Ho trascorso uno splendido pomeriggio in compagnia di circa 100 adulti ed 80 bambini per una iniziativa promosso da Slow Food Ravenna: visita guidata e laboratori didattici presso il Caseificio Buon Pastore, via Fiorello 14/A, Sant’Alberto (RA). L’azienda si trova in prossimità dell’ingresso al Parco Delta del Po e presenta una vocazione “green”: il fabbisogno elettrico è interamente coperto dalla produzione di energia ottenuta da pannelli solari, così come da pale eoliche ivi collocate.

Qui si allevano ovini, come da tradizione in Sardegna, e si confezionano formaggi di qualità. Si possono distinguere 4 tipologie: freschi, cremosi, stagionati e specialità. I formaggi del Buon Pastore derivano da una filiera corta, che va dalla produzione scrupolosa dei foraggi all’allevamento della mandria, dalla trasformazione del latte in formaggi, fino alla sua vendita diretta. L’evento, promosso dalla Rete Giovani di Slow Food Ravenna, con la collaborazione di Solar Farm e Res Italia, prevedeva laboratori didattici di orticoltura, produzione della ricotta e del miele, visita all’ovile ed una ricca e golosa merenda per i bimbi. Agli adulti non restava che osservare e curiosare in azienda.

Mi sono goduta la visita all’ovile, coi bimbi piuttosto sorpresi e incuriositi dal fatto di non poter accedere alla mungitura, che si svolge quotidianamente, se non attraverso pannelli trasparenti atti a garantire le condizioni igienico-sanitarie degli animali. Più spazio era loro concesso davanti alle api, e ampiamente documentata la produzione locale del miele. Non sono mancati gli assaggi, con prodotti di ottima qualità e consistenza.

Interessante il laboratorio dedicato a una novità tra i prodotti di eccellenza della produzione agroalimentare in Romagna: l’aglio nero di Voghiera, presentato dalla società Nero Fermento di Ravenna. Si tratta di aglio nero prodotto dalla fermentazione di aglio nero di Voghiera Dop, lasciato fermentare in un ambiente ad umidità e temperature controllate per almeno 60 giorni.

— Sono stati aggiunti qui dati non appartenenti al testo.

Pentose and glucuronate interconversions - Ornithinimicrobium cryptoxanthini
KEGG pathway ocp00040
Organism: Ornithinimicrobium cryptoxanthini (Prokaryotes > Bacteria > Actinomycetota > Ornithinimicrobium)
Class: Metabolism > Carbohydrate metabolism

[Reactions]
- UDP-glucose <=> UDP-glucuronate. UDP-glucose + H2O + 2 NAD+ <=> UDP-glucuronate + 2 NADH + 2 H+ (R00286, EC 1.1.1.22). Catalysed by UDPglucose 6-dehydrogenase: NF557_16630, NF557_17260.
- D-Glucose 1-phosphate => UDP-glucose. UTP + D-Glucose 1-phosphate <=> Diphosphate + UDP-glucose (R00289, EC 2.7.7.9). Catalysed by UTP--glucose-1-phosphate uridylyltransferase: NF557_14675.
- D-Glucuronate <=> D-Fructuronate (R01482, EC 5.3.1.12). Catalysed by glucuronate isomerase: uxaC (NF557_15180).
- D-Fructuronate <=> D-Mannonate. D-Mannonate + NAD+ <=> D-Fructuronate + NADH + H+ (R02454, EC 1.1.1.57). Catalysed by fructuronate reductase: NF557_15175.
- D-Galacturonate <=> D-Tagaturonate (R01983, EC 5.3.1.12). Catalysed by glucuronate isomerase: uxaC.
- D-Ribulose 5-phosphate <=> D-Xylulose 5-phosphate (R01529, EC 5.1.3.1). Catalysed by ribulose-phosphate 3-epimerase: rpe (NF557_09840).
- L-Ribulose 5-phosphate <=> D-Xylulose 5-phosphate (R05850, EC 5.1.3.4). Catalysed by L-ribulose-5-phosphate 4-epimerase: NF557_12020.
Organism: Photobacterium sanctipauli. Proteins placed by automatic annotation (unreviewed entries).

Sub-pathway: glycolate from 2-phosphoglycolate
Step 1 of 1: phosphoglycolate phosphatase (EC 3.1.3.18). Genes: C9I98_12685 (A0A2T3NSN8)
  2-phosphoglycolate + H2O = glycolate + phosphate [RHEA:14369]

Pathway: glycolate biosynthesis (organic acid metabolism) in Photobacterium sanctipauli.
Organism: Breoghania corrubedonensis. Proteins placed by automatic annotation (unreviewed entries).

Sub-pathway: glycolate from 2-phosphoglycolate
Step 1 of 1: phosphoglycolate phosphatase (EC 3.1.3.18). Genes: C8N35_10390 (A0A2T5VAY2)
  2-phosphoglycolate + H2O = glycolate + phosphate [RHEA:14369]

Pathway: glycolate biosynthesis (organic acid metabolism) in Breoghania corrubedonensis.
Glycolate biosynthesis in Azohydromonas caseinilytica

Class: Organic acid metabolism. Proteins placed by automatic annotation (unreviewed entries).

Sub-pathway: glycolate from 2-phosphoglycolate
Step 1 of 1: phosphoglycolate phosphatase (EC 3.1.3.18). Genes: gph (HHL10_01970, A0A848F4V2)
  2-phosphoglycolate + H2O = glycolate + phosphate [RHEA:14369]
Glycolate biosynthesis in Faucicola osloensis

Class: Organic acid metabolism. Proteins placed by automatic annotation (unreviewed entries).

Sub-pathway: glycolate from 2-phosphoglycolate
Step 1 of 1: phosphoglycolate phosphatase (EC 3.1.3.18). Genes: gph_2 (NCTC10465_02158, A0A0X8K6Z1)
  2-phosphoglycolate + H2O = glycolate + phosphate [RHEA:14369]
superpathway of gibberellin GA12 biosynthesis

Organism: Beta vulgaris subsp. vulgaris
Source: SugarbeetCyc enzyme list, placed on PMN pathways by enzyme name (computationally predicted pathway/genome database)

Identifier: PWY-5053
Pathway class: Gibberellin and Gibberellin Precursor Biosynthesis
Sub-pathways: GA12 biosynthesis; ent-kaurene biosynthesis I
Linked pathways: geranylgeranyl diphosphate -> geranylgeranyl diphosphate biosynthesis
Evidence in the reference record: computational

Summary (from the reference record of this pathway):
Note: The existence of this superpathway in poplar has been computationally predicted. A preliminary review by a curator indicates that the pathway might be relevant in poplar. Most importantly, GA12, which is derived from ent-kaurene, and many of its downstream products have been detected in Populus species [PMID 10888850, 11941469, 11867101, 19228336] and the steps of GA12 biosynthesis appear to be conserved among higher plants [PMID 16236158]. In addition, there is evidence for the transcription of a putative ent-copalyl diphosphate synthase in Populus tremula [PMID 16236158]. Nevertheless, the existence of this pathway in poplar has not been experimentally verified. For more information on the pathway please refer to the corresponding PlantCyc pathway linked to this page and please refer to the component subpathways linked to this pathway.

Reaction steps:
[ent-kaurene biosynthesis I]
1. geranylgeranyl diphosphate => (-)-ent-copalyl diphosphate (EC 5.5.1.13; 5.5.1.13-RXN)
   enzyme: ent-copalyl diphosphate synthase, encoded by BV7_161040_XFKW
2. (-)-ent-copalyl diphosphate => diphosphate + ent-kaurene (EC 4.2.3.19; 4.2.3.19-RXN)
   enzyme: ent-kaurene synthase, encoded by BV9_216050_KYEQ
[GA12 biosynthesis]
3. H+ + ent-kaurene + dioxygen + NADPH => H2O + NADP+ + ent-kaurenol (EC 1.14.13.78; 1.14.13.78-RXN)
   enzyme: ent-kaur-16-ene oxidase, encoded by BV_002370_FSZE
4. ent-kaurenol + NADPH + H+ + dioxygen => ent-kaurenal + NADP+ + 2 H2O (EC 1.14.13.78; RXN-5242)
   enzyme: ent-kaurenol 19-dehydrogenase, encoded by BV_002370_FSZE
5. ent-kaurenal + NADPH + dioxygen => ent-kaur-16-en-19-oate + NADP+ + H2O (EC 1.14.13.78; RXN-7580)
   enzyme: ent-kaurenal 19-hydroxylase, encoded by BV_002370_FSZE
6. H+ + ent-kaur-16-en-19-oate + dioxygen + NADPH => ent-7α-hydroxykaur-16-en-19-oate + H2O + NADP+ (EC 1.14.13.79; 1.14.13.79-RXN)
   enzyme: ent-kaurenoate monooxygenase, encoded by BV1_016980_XHGJ, BV1_016990_EPHS, BV5_104770_HTWY, BV5_104780_KUDM, BV5_106300_EMDW
7. ent-7α-hydroxykaur-16-en-19-oate + NADPH + H+ + dioxygen => gibberellin A12-aldehyde + NADP+ + 2 H2O (EC 1.14.13.79; RXN1F-160)
   no enzyme is linked to this step in the database
8. gibberellin A12-aldehyde + NADPH + dioxygen => gibberellin A12 + NADP+ + H2O (EC 1.14.13.79; RXN1F-161)
   enzyme: GA12-aldehyde monooxygenase, encoded by BV1_016980_XHGJ, BV1_016990_EPHS, BV5_104770_HTWY, BV5_104780_KUDM, BV5_106300_EMDW

Genes (8): BV7_161040_XFKW, BV9_216050_KYEQ, BV_002370_FSZE, BV1_016980_XHGJ, BV1_016990_EPHS, BV5_104770_HTWY, BV5_104780_KUDM, BV5_106300_EMDW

L’aglio ottenuto da questo procedimento risulta più facilmente digeribile e all’assaggio presenta alcune note caratteristiche: esso assume note umami, balsamiche, acide, fermentate e zuccherine, che ne fanno qualcosa di unico ed esclusivo. In cucina se ne raccomanda l’uso in abbinamento a carni e pesce, ma è anche ottimo su risotti e zuppe. Personalmente l’ho testato una prima volta in sede di laboratorio e una seconda volta in sede di aperitivo, accompagnato da ricotta e pane. Sicuramente molto particolare, dal gusto intenso, per palati esigenti.

L’aperitivo, consumato intorno alle 18.00 tra le balle di paglia, ci ha portati a degustare i formaggi del Caseificio Buon Pastore e i vini della cantina Buon Pastore. Tante magnifiche sorprese gustative che ho poi ritrovato nello spaccio aziendale, aperto al pubblico fino a tarda sera in occasione dell’evento. Il mio vino preferito? Un bianco fermo dal nome “Sant’Apollinare”.

Cosa mi sono portata a casa? La voglia di ritornare e di organizzare eventi in futuro in questa splendida location. Non è poco, se pensate alla qualità di siti simili che io visito nel corso di un anno solare. Grazie quindi di cuore agli organizzatori per avermi concesso di entrare in contatto con questa straordinaria realtà di successo imprenditoriale in Romagna. Volete gli orari di apertura dello spaccio? Il lunedì solo dalle 14.30 alle 18.30, il sabato solo dalle 9.30 alle 12.30, chiusura il giovedì, i restanti giorni aperto sia mattino che pomeriggio. Fatene buon uso!